When Motivator duly won the Dante we had to confront the dream becoming reality and no image better illustrated how much it meant than the sight of Cronin and Thorpe leading Motivator out of the Epsom stables and up towards the parade ring. They were breathing deep, faces set, the horse saddled. Getting through the next twenty minutes was their responsibility. They would not fail it.
Everyone who has ever had a runner knows the tension, anyone lucky enough to have a winner knows the elation. But to have a Derby winner is something else. I was only a passing scribbler who had occasionally galloped up Warren Hill in vain pursuit of Motivator’s muscled backside. Yet when he went clear this June it was my most thrilling moment on a racecourse since Mill Reef went clear in the Ganay and the film, on which my future depended, was safe. As Motivator swept past, I somersaulted over the Epsom rails and sprinted up the track to dance around with James and Roy and Dermot Barry, the farrier. It was as silly and as stupendous as that.
In your gut you sensed it couldn’t get better and it didn’t. Not that Motivator ran badly, indeed his fifth in the Arc remains his highest Racing Post Rating. But after Epsom, after that wonderful night in Newmarket and that hung over morning with the horse spotty and sore-footed from his exertions, a touch of reality only reinforced how special Derby Day had been.
While the Eclipse was being run, I was covering the Ladies Final from the Centre Court at Wimbledon. A text beeped on my phone. It was from Clement Freud “Disgruntled” of the Royal Ascot Owners Club – “The horse I don’t own,” it said, “did not win the Eclipse.” The worry then was whether Motivator had shirked a fight. At Leopardstown he proved that wrong, but was stuck in front and still got beat. At Longchamp he got the break too soon and didn’t quite last home. Coming back on the plane James Cronin cradled the horse’s head in his arms and said dolefully, “I suppose that might be it. But I know one thing. I will never do another like him.”
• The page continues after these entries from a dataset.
# Nucleotide excision repair - Apilactobacillus apisilvae
KEGG pathway aapi03420
Organism: Apilactobacillus apisilvae (Prokaryotes > Bacteria > Bacilli > Apilactobacillus)
Class: Genetic Information Processing > Replication and repair

## Genes
mfd (MOO46_07155): transcription-repair coupling factor [K03723; EC 5.6.2.4]
uvrA (MOO46_00305): excinuclease ABC subunit UvrA [K03701]
MOO46_03685: excinuclease ABC subunit UvrA [K03701]
uvrB (MOO46_00300): excinuclease ABC subunit UvrB [K03702]
uvrC (MOO46_02640): excinuclease ABC subunit UvrC [K03703]
pcrA (MOO46_03305): DNA helicase PcrA [K03657; EC 5.6.2.4]
MOO46_03760: AAA family ATPase [K03657; EC 5.6.2.4]
polA (MOO46_01355): DNA polymerase I [K02335; EC 2.7.7.7]
ligA (MOO46_03300): NAD-dependent DNA ligase LigA [K01972; EC 6.5.1.2]
MOO46_03985: ATP-dependent DNA helicase [K10844; EC 5.6.2.3]
A KEGG organism pathway
Organism: Prevotella histicola (Prokaryotes > Bacteria > Bacteroidota > Prevotella)

Reaction sequence 1:
1) L-Aspartate => 4-Phospho-L-aspartate. ATP + L-Aspartate <=> ADP + 4-Phospho-L-aspartate (R00480, EC 2.7.2.4). Catalysed by aspartate kinase: J5A62_09500; bifunctional aspartokinase / homoserine dehydrogenase 1: thrA (J5A62_03790).
2) 4-Phospho-L-aspartate => L-Aspartate 4-semialdehyde. L-Aspartate 4-semialdehyde + Orthophosphate + NADP+ <=> 4-Phospho-L-aspartate + NADPH + H+ (R02291, EC 1.2.1.11). Catalysed by aspartate-semialdehyde dehydrogenase: J5A62_01355.
3) L-Aspartate 4-semialdehyde => (2S,4S)-4-Hydroxy-2,3,4,5-tetrahydrodipicolinate. L-Aspartate 4-semialdehyde + Pyruvate <=> (2S,4S)-4-Hydroxy-2,3,4,5-tetrahydrodipicolinate + H2O (R10147, EC 4.3.3.7). Catalysed by 4-hydroxy-tetrahydrodipicolinate synthase: J5A62_04220.
4) (2S,4S)-4-Hydroxy-2,3,4,5-tetrahydrodipicolinate => 2,3,4,5-Tetrahydrodipicolinate. 2,3,4,5-Tetrahydrodipicolinate + NAD+ + H2O <=> (2S,4S)-4-Hydroxy-2,3,4,5-tetrahydrodipicolinate + NADH + H+ (R04198, EC 1.17.1.8). Catalysed by 4-hydroxy-tetrahydrodipicolinate reductase: dapB (J5A62_07885). Alternatively: 2,3,4,5-Tetrahydrodipicolinate + NADP+ + H2O <=> (2S,4S)-4-Hydroxy-2,3,4,5-tetrahydrodipicolinate + NADPH + H+ (R04199, EC 1.17.1.8). Catalysed by 4-hydroxy-tetrahydrodipicolinate reductase: dapB.
5) 2,3,4,5-Tetrahydrodipicolinate <=> LL-2,6-Diaminoheptanedioate. LL-2,6-Diaminoheptanedioate + 2-Oxoglutarate <=> 2,3,4,5-Tetrahydrodipicolinate + L-Glutamate + H2O (R07613, EC 2.6.1.83). Catalysed by LL-diaminopimelate aminotransferase: J5A62_07145, J5A62_03110.
6) LL-2,6-Diaminoheptanedioate <=> meso-2,6-Diaminoheptanedioate (R02735, EC 5.1.1.7). Catalysed by diaminopimelate epimerase: J5A62_07140.
7) meso-2,6-Diaminoheptanedioate => L-Lysine. meso-2,6-Diaminoheptanedioate <=> L-Lysine + CO2 (R00451, EC 4.1.1.20). Catalysed by diaminopimelate decarboxylase: lysA (J5A62_09495).

Further reactions:
* L-2-Amino-6-oxoheptanedioate <=> meso-2,6-Diaminoheptanedioate. meso-2,6-Diaminoheptanedioate + NADP+ + H2O <=> L-2-Amino-6-oxoheptanedioate + Ammonia + NADPH + H+ (R02755, EC 1.4.1.16). Catalysed by diaminopimelate dehydrogenase: J5A62_01650.
* meso-2,6-Diaminoheptanedioate => UDP-N-acetylmuramoyl-L-alanyl-gamma-D-glutamyl-meso-2,6-diaminopimelate. ATP + UDP-N-acetylmuramoyl-L-alanyl-D-glutamate + meso-2,6-Diaminoheptanedioate <=> ADP + Orthophosphate + UDP-N-acetylmuramoyl-L-alanyl-gamma-D-glutamyl-meso-2,6-diaminopimelate (R02788, EC 6.3.2.13). Catalysed by UDP-N-acetylmuramoyl-L-alanyl-D-glutamate--2,6-diaminopimelate ligase: J5A62_07205.
* UDP-N-acetylmuramoyl-L-alanyl-gamma-D-glutamyl-meso-2,6-diaminopimelate => UDP-N-acetylmuramoyl-L-alanyl-D-glutamyl-6-carboxy-L-lysyl-D-alanyl-D-alanine. ATP + UDP-N-acetylmuramoyl-L-alanyl-gamma-D-glutamyl-meso-2,6-diaminopimelate + D-Alanyl-D-alanine <=> ADP + Orthophosphate + UDP-N-acetylmuramoyl-L-alanyl-D-glutamyl-6-carboxy-L-lysyl-D-alanyl-D-alanine (R04617, EC 6.3.2.10). Catalysed by Alr-MurF fusion protein: J5A62_05880; UDP-N-acetylmuramoyl-tripeptide--D-alanyl-D-alanine ligase: J5A62_01020.
* L-Homoserine <=> L-Aspartate 4-semialdehyde. L-Homoserine + NAD+ <=> L-Aspartate 4-semialdehyde + NADH + H+ (R01773, EC 1.1.1.3). Catalysed by bifunctional aspartokinase / homoserine dehydrogenase 1: thrA.
* L-Homoserine <=> L-Aspartate 4-semialdehyde. L-Homoserine + NADP+ <=> L-Aspartate 4-semialdehyde + NADPH + H+ (R01775, EC 1.1.1.3). Catalysed by bifunctional aspartokinase / homoserine dehydrogenase 1: thrA.

Compounds on the map:
Acetyl-CoA; 2-Oxoglutarate; L-Lysine; L-Aspartate; L-Homoserine; 2-Oxoadipate; L-Aspartate 4-semialdehyde; N6-(L-1,3-Dicarboxypropyl)-L-lysine; LL-2,6-Diaminoheptanedioate; meso-2,6-Diaminoheptanedioate; L-2-Aminoadipate; (R)-2-Hydroxybutane-1,2,4-tricarboxylate; 4-Phospho-L-aspartate; L-2-Amino-6-oxoheptanedioate; 2,3,4,5-Tetrahydrodipicolinate; (Z)-But-1-ene-1,2,4-tricarboxylate; L-2-Aminoadipate 6-semialdehyde; N6-Acetyl-LL-2,6-diaminoheptanedioate; N-Succinyl-LL-2,6-diaminoheptanedioate; N-Succinyl-2-L-amino-6-oxoheptanedioate; UDP-N-acetylmuramoyl-L-alanyl-gamma-D-glutamyl-meso-2,6-diaminopimelate; UDP-N-acetylmuramoyl-L-alanyl-D-glutamyl-6-carboxy-L-lysyl-D-alanyl-D-alanine; alpha-Aminoadipoyl-S-acyl enzyme; N-Acetyl-L-2-amino-6-oxopimelate; L-2-Aminoadipate adenylate; Homoisocitrate; L-Pyrrolysine; LysW-gamma-L-alpha-aminoadipate; LysW-gamma-L-alpha-aminoadipyl 6-phosphate; LysW-gamma-L-alpha-aminoadipate 6-semialdehyde; LysW-gamma-L-lysine; (2S,4S)-4-Hydroxy-2,3,4,5-tetrahydrodipicolinate; (2R,3R)-3-Methylornithine; (2R,3R)-3-Methylornithinyl-N6-lysine; (2R,3R)-3-Methylglutamyl-5-semialdehyde-N6-lysine

This pathway is Lysine biosynthesis - Prevotella histicola.
KEGG pathway phis00300
Class: Metabolism > Amino acid metabolism

Modules complete in this genome:
* Lysine biosynthesis, DAP dehydrogenase pathway, aspartate => lysine (M00526)
* Lysine biosynthesis, DAP aminotransferase pathway, aspartate => lysine (M00527)

Related pathways:
* Glycolysis / Gluconeogenesis; Citrate cycle (TCA cycle); Alanine, aspartate and glutamate metabolism; Glycine, serine and threonine metabolism; Peptidoglycan biosynthesis; Pyruvate metabolism
One subsystem of EMBL GEMs Anaeromyxobacter dehalogenans 2CP 1, a genome-scale metabolic model of Anaeromyxobacter dehalogenans 2CP 1: 8 reactions and 15 genes.
The model file names no subsystems; reactions are grouped by the subsystem or pathway that their identifiers have in BiGG, VMH, KEGG or MetaCyc.

1. Alanine racemase, EC 5.1.1.1
   L-Alanine <-> D-Alanine  (cytosol)
   Genes: WP_015934689.1

2. L-alanine transaminase, EC 2.6.1.2
   2-Oxoglutarate + L-Alanine <-> L-Glutamate + Pyruvate  (cytosol)
   Genes: WP_012633394.1

3. Aspartate transaminase, EC 2.6.1.1
   2-Oxoglutarate + L-Aspartate <-> L-Glutamate + Oxaloacetate  (cytosol)
   Genes: WP_012631966.1 or WP_012633389.1 or WP_015934423.1 or WP_015935020.1

4. Aspartate semialdehyde dehydrogenase  irreversible, EC 1.2.1.11
   4-Phospho-L-aspartate + H+ + NADPH -> L-Aspartate 4-semialdehyde + NADP+ + Phosphate  (cytosol)
   Genes: WP_012631821.1

5. L-asparaginase, EC 3.5.1.38
   L-Asparagine + H2O -> L-Aspartate + Ammonium  (cytosol)
   Genes: WP_012632868.1 or WP_012633080.1

6. Asparagine synthase (glutamine-hydrolysing), EC 6.3.5.4
   L-Aspartate + ATP + L-Glutamine + H2O -> AMP + L-Asparagine + L-Glutamate + H+ + Diphosphate  (cytosol)
   Genes: WP_012634025.1 or WP_012634039.1

7. L-aspartate oxidase, EC 1.4.3.2
   L-Aspartate + H2O + O2 -> Hydrogen peroxide + Ammonium + Oxaloacetate  (cytosol)
   Genes: WP_015934802.1 or WP_041450554.1

8. L-aspartase, EC 4.3.1.1
   L-Aspartate -> Fumarate + Ammonium  (cytosol)
   Genes: WP_012632662.1 or WP_012633362.1

Subsystem: Alanine and Aspartate Metabolism
Type IVB secretion/DNA transfer system in Xylanimonas cellulosilytica DSM 15894

Genome GCF_000024965.1 (Actinomycetota); 1 of 7 orthologous groups present.

- DotG, Type IVB secretion/DNA transfer system protein DotG/IcmE, contains pentapeptide repeats (COG1357): XCEL_RS01825 (WP_012877144.1, 191 aa), XCEL_RS04725 (WP_012877718.1, 264 aa)
Not found in this genome: DotC (COG6034), DotD (COG6035), DotE (COG6036), DotF (COG6037), DotH (COG6038), DotN (COG6039)
Organism: Blastomonas RAC04, genome GCF_001713435.1 (Alphaproteobacteria); 1 of 7 orthologous groups of one pathway present.

- DotG, Type IVB secretion/DNA transfer system protein DotG/IcmE, contains pentapeptide repeats (COG1357): BSY18_RS06345 (WP_150126222.1, 517 aa)
Not found in this genome: DotC (COG6034), DotD (COG6035), DotE (COG6036), DotF (COG6037), DotH (COG6038), DotN (COG6039)

Pathway or system: Type IVB secretion/DNA transfer system.
Organism: Methanomicrobium antiquum DSM 21220, genome GCF_029633915.1 (Euryarchaeota); 1 of 7 orthologous groups of one pathway present.

- DotG, Type IVB secretion/DNA transfer system protein DotG/IcmE, contains pentapeptide repeats (COG1357): L1994_RS01415 (WP_278099920.1, 190 aa), L1994_RS03280 (WP_278100266.1, 164 aa)
Not found in this genome: DotC (COG6034), DotD (COG6035), DotE (COG6036), DotF (COG6037), DotH (COG6038), DotN (COG6039)

Pathway or system: Type IVB secretion/DNA transfer system.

At the Bell yard there was a dampened feeling, as if everyone was still soaked from Longchamp’s pre-Arc downpour. The two year olds, normally the stable’s strong point, were proving useless. The star was off to stud. Reasons to live were over.
Then came the decision to run in America. Roy, James and Shane all got visas in excitement. Hadn’t Sir Ivor’s career ended up in triumph across the Atlantic? He didn’t run as a four year old. Belmont, with the help of both bute and lasix, could be the answer. At Newmarket on Champion’s Day, Shane came up with a smile as warm as the sunshine. “I tell you what,” he said in his quiet Irish way, “he worked really brilliant this morning.”
It was not to be, but in the grand scheme of things it does not matter. For in pure merit terms Motivator was not the best classic winner we have ever seen, nor actually even the best of his generation. But he was the one
we were closest to. That mattered. May the memories never fade.